Pathway: Lipopolysaccharide biosynthesis - Thermoflavifilum sp.
KEGG pathway theo00540
Organism: Thermoflavifilum sp. (Prokaryotes > Bacteria > Bacteroidota > Thermoflavifilum)
Class: Metabolism > Glycan biosynthesis and metabolism

## KDO2-lipid A biosynthesis, Raetz pathway, LpxL-LpxM type (module M00060, partly present)
Step 1: UDP-N-acetyl-alpha-D-glucosamine => UDP-3-O-(3-hydroxytetradecanoyl)-N-acetylglucosamine. (3R)-3-Hydroxytetradecanoyl-[acyl-carrier protein] + UDP-N-acetyl-alpha-D-glucosamine <=> Acyl-carrier protein + UDP-3-O-(3-hydroxytetradecanoyl)-N-acetylglucosamine (R04567, EC 2.3.1.129). Catalysed by UDP-N-acetylglucosamine acyltransferase: lpxA (IMW88_06965).
Step 2: UDP-3-O-(3-hydroxytetradecanoyl)-N-acetylglucosamine => UDP-3-O-(3-hydroxytetradecanoyl)-D-glucosamine. UDP-3-O-(3-hydroxytetradecanoyl)-N-acetylglucosamine + H2O <=> UDP-3-O-(3-hydroxytetradecanoyl)-D-glucosamine + Acetate (R04587, EC 3.5.1.108). Catalysed by UDP-3-O-[3-hydroxymyristoyl] N-acetylglucosamine deacetylase / 3-hydroxyacyl-[acyl-carrier-protein] dehydratase: IMW88_06970.
Step 3: UDP-3-O-(3-hydroxytetradecanoyl)-D-glucosamine => UDP-2,3-bis(3-hydroxytetradecanoyl)glucosamine. UDP-3-O-(3-hydroxytetradecanoyl)-D-glucosamine + (3R)-3-Hydroxytetradecanoyl-[acyl-carrier protein] <=> UDP-2,3-bis(3-hydroxytetradecanoyl)glucosamine + Acyl-carrier protein (R04550, EC 2.3.1.191). Catalysed by UDP-3-O-[3-hydroxymyristoyl] glucosamine N-acyltransferase: IMW88_03215, lpxD (IMW88_06975).
Step 4: UDP-2,3-bis(3-hydroxytetradecanoyl)glucosamine => Lipid X. UDP-2,3-bis(3-hydroxytetradecanoyl)glucosamine + H2O <=> UMP + Lipid X (R04549, EC 3.6.1.54). Catalysed by UDP-2,3-diacylglucosamine hydrolase: IMW88_03815.
Step 5: UDP-2,3-bis(3-hydroxytetradecanoyl)glucosamine + Lipid X => Lipid A disaccharide. UDP-2,3-bis(3-hydroxytetradecanoyl)glucosamine + Lipid X <=> UDP + Lipid A disaccharide (R04606, EC 2.4.1.182). Catalysed by lipid-A-disaccharide synthase: lpxB (IMW88_06635).
Step 6: Lipid A disaccharide => 2,3,2'3'-Tetrakis(3-hydroxytetradecanoyl)-D-glucosaminyl-1,6-beta-D-glucosamine 1,4'-bisphosphate. ATP + Lipid A disaccharide <=> ADP + 2,3,2'3'-Tetrakis(3-hydroxytetradecanoyl)-D-glucosaminyl-1,6-beta-D-glucosamine 1,4'-bisphosphate (R04657, EC 2.7.1.130). Catalysed by tetraacyldisaccharide 4'-kinase: lpxK (IMW88_00640).
Step 7: 2,3,2'3'-Tetrakis(3-hydroxytetradecanoyl)-D-glucosaminyl-1,6-beta-D-glucosamine 1,4'-bisphosphate => 3-Deoxy-D-manno-octulosonyl-lipid IV(A). 2,3,2'3'-Tetrakis(3-hydroxytetradecanoyl)-D-glucosaminyl-1,6-beta-D-glucosamine 1,4'-bisphosphate + CMP-3-deoxy-D-manno-octulosonate <=> 3-Deoxy-D-manno-octulosonyl-lipid IV(A) + CMP (R04658, EC 2.4.99.12). Catalysed by 3-deoxy-D-manno-octulosonic-acid transferase: IMW88_01625.
Step 8: 3-Deoxy-D-manno-octulosonyl-lipid IV(A) => KDO2-lipid IVA. 3-Deoxy-D-manno-octulosonyl-lipid IV(A) + CMP-3-deoxy-D-manno-octulosonate <=> KDO2-lipid IVA + CMP (R05074, EC 2.4.99.13). Catalysed by 3-deoxy-D-manno-octulosonic-acid transferase: IMW88_01625.
Step 9: KDO2-lipid IVA => Lauroyl-KDO2-lipid IV(A). Dodecanoyl-[acyl-carrier protein] + KDO2-lipid IVA <=> Lauroyl-KDO2-lipid IV(A) + Acyl-carrier protein (R05146, EC 2.3.1.241). Catalysed by Kdo2-lipid IVA lauroyltransferase/acyltransferase: IMW88_04175.
Step 10: Lauroyl-KDO2-lipid IV(A) => KDO2-lipid A. Reaction R05075. No gene of this genome is placed on this step.

## Further reactions
* D-Arabinose 5-phosphate => 3-Deoxy-D-manno-octulosonate 8-phosphate. 3-Deoxy-D-manno-octulosonate 8-phosphate + Orthophosphate <=> Phosphoenolpyruvate + D-Arabinose 5-phosphate + H2O (R03254, EC 2.5.1.55). Catalysed by 2-dehydro-3-deoxyphosphooctonate aldolase (KDO 8-P synthase): kdsA (IMW88_01200).
* 3-Deoxy-D-manno-octulosonate 8-phosphate => 3-Deoxy-D-manno-octulosonate. 3-Deoxy-D-manno-octulosonate 8-phosphate + H2O <=> 3-Deoxy-D-manno-octulosonate + Orthophosphate (R03350, EC 3.1.3.45). Catalysed by 3-deoxy-D-manno-octulosonate 8-phosphate phosphatase (KDO 8-P phosphatase): IMW88_10900.
* 3-Deoxy-D-manno-octulosonate => CMP-3-deoxy-D-manno-octulosonate. CTP + 3-Deoxy-D-manno-octulosonate <=> Diphosphate + CMP-3-deoxy-D-manno-octulosonate (R03351, EC 2.7.7.38). Catalysed by 3-deoxy-manno-octulosonate cytidylyltransferase (CMP-KDO synthetase): kdsB (IMW88_11810).
* Sedoheptulose 7-phosphate <=> D-glycero-beta-D-manno-Heptose 7-phosphate (R05645, EC 5.3.1.28). Catalysed by D-sedoheptulose 7-phosphate isomerase: IMW88_11160.
* D-glycero-beta-D-manno-Heptose 7-phosphate => D-glycero-beta-D-manno-Heptose 1,7-bisphosphate. ATP + D-glycero-beta-D-manno-Heptose 7-phosphate <=> ADP + D-glycero-beta-D-manno-Heptose 1,7-bisphosphate (R05646, EC 2.7.1.167). Catalysed by D-glycero-beta-D-manno-heptose-7-phosphate kinase: IMW88_12030.
* D-glycero-beta-D-manno-Heptose 1,7-bisphosphate => D-glycero-beta-D-manno-Heptose 1-phosphate. D-glycero-beta-D-manno-Heptose 1,7-bisphosphate + H2O <=> D-glycero-beta-D-manno-Heptose 1-phosphate + Orthophosphate (R05647, EC 3.1.3.82). Catalysed by D-glycero-D-manno-heptose 1,7-bisphosphate phosphatase: IMW88_11150.
* D-glycero-beta-D-manno-Heptose 1-phosphate => ADP-D-glycero-beta-D-manno-heptose. ATP + D-glycero-beta-D-manno-Heptose 1-phosphate <=> Diphosphate + ADP-D-glycero-beta-D-manno-heptose (R05644, EC 2.7.7.70). Catalysed by D-glycero-beta-D-manno-heptose 1-phosphate adenylyltransferase: rfaE2 (IMW88_11890).
* ADP-D-glycero-beta-D-manno-heptose <=> ADP-L-glycero-beta-D-manno-heptose (R05176, EC 5.1.3.20). Catalysed by ADP-L-glycero-D-manno-heptose 6-epimerase: rfaD (IMW88_09760).
* Sedoheptulose 7-phosphate <=> D-glycero-alpha-D-manno-Heptose 7-phosphate (R09769, EC 5.3.1.28). Catalysed by D-sedoheptulose 7-phosphate isomerase: IMW88_11160.
* D-glycero-alpha-D-manno-Heptose 7-phosphate => D-glycero-alpha-D-manno-Heptose 1,7-bisphosphate. D-glycero-alpha-D-manno-Heptose 7-phosphate + ATP <=> D-glycero-alpha-D-manno-Heptose 1,7-bisphosphate + ADP (R09770, EC 2.7.1.168). Catalysed by D-glycero-alpha-D-manno-heptose-7-phosphate kinase: IMW88_11165.
* D-glycero-alpha-D-manno-Heptose 1,7-bisphosphate => D-glycero-alpha-D-manno-Heptose 1-phosphate. D-glycero-alpha-D-manno-Heptose 1,7-bisphosphate + H2O <=> D-glycero-alpha-D-manno-Heptose 1-phosphate + Orthophosphate (R09771, EC 3.1.3.83). Catalysed by D-glycero-D-manno-heptose 1,7-bisphosphate phosphatase: IMW88_11150.
* Octadecanoyl-[acyl-carrier protein] + H. pylori KDO2-lipid IVA <=> Stearoyl-KDO2-lipid IVA + Acyl-carrier protein (R12193, EC 2.3.1.-). Catalysed by Kdo2-lipid IVA lauroyltransferase/acyltransferase: IMW88_04175.
* D-Arabinose 5-phosphate <=> D-Ribulose 5-phosphate (R01530, EC 5.3.1.13). Catalysed by arabinose-5-phosphate isomerase: IMW88_04375.
* 3-Deoxy-D-manno-octulosonyl-lipid IV(A) + CMP-3-deoxy-D-manno-octulosonate <=> Di[3-deoxy-D-manno-octulosonyl]-lipid IV(A) + CMP (R06285, EC 2.4.99.13). Catalysed by 3-deoxy-D-manno-octulosonic-acid transferase: IMW88_01625.
* D-glycero-alpha-D-manno-Heptose 1-phosphate + GTP <=> GDP-D-glycero-alpha-D-manno-heptose + Diphosphate (R09772, EC 2.7.7.71). Catalysed by D-glycero-alpha-D-manno-heptose 1-phosphate guanylyltransferase: IMW88_11155.

## Other genes on the map
* IMW88_02170: glycosyltransferase family 9 protein [K02843; EC 2.4.99.24]
* IMW88_03945: glycosyltransferase family 9 protein [K02843; EC 2.4.99.24]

- - -

- _Exercise description_
Look above for the line containing "7-phosphate <=> D-glycero-beta-D-manno-Heptose". Output from there through the line containing "D-glycero-beta-D-manno-Heptose 1,7-bisphosphate =>", exactly and inclusively.

- _The completed task_
* Sedoheptulose 7-phosphate <=> D-glycero-beta-D-manno-Heptose 7-phosphate (R05645, EC 5.3.1.28). Catalysed by D-sedoheptulose 7-phosphate isomerase: IMW88_11160.
* D-glycero-beta-D-manno-Heptose 7-phosphate => D-glycero-beta-D-manno-Heptose 1,7-bisphosphate. ATP + D-glycero-beta-D-manno-Heptose 7-phosphate <=> ADP + D-glycero-beta-D-manno-Heptose 1,7-bisphosphate (R05646, EC 2.7.1.167). Catalysed by D-glycero-beta-D-manno-heptose-7-phosphate kinase: IMW88_12030.
* D-glycero-beta-D-manno-Heptose 1,7-bisphosphate => D-glycero-beta-D-manno-Heptose 1-phosphate. D-glycero-beta-D-manno-Heptose 1,7-bisphosphate + H2O <=> D-glycero-beta-D-manno-Heptose 1-phosphate + Orthophosphate (R05647, EC 3.1.3.82). Catalysed by D-glycero-D-manno-heptose 1,7-bisphosphate phosphatase: IMW88_11150.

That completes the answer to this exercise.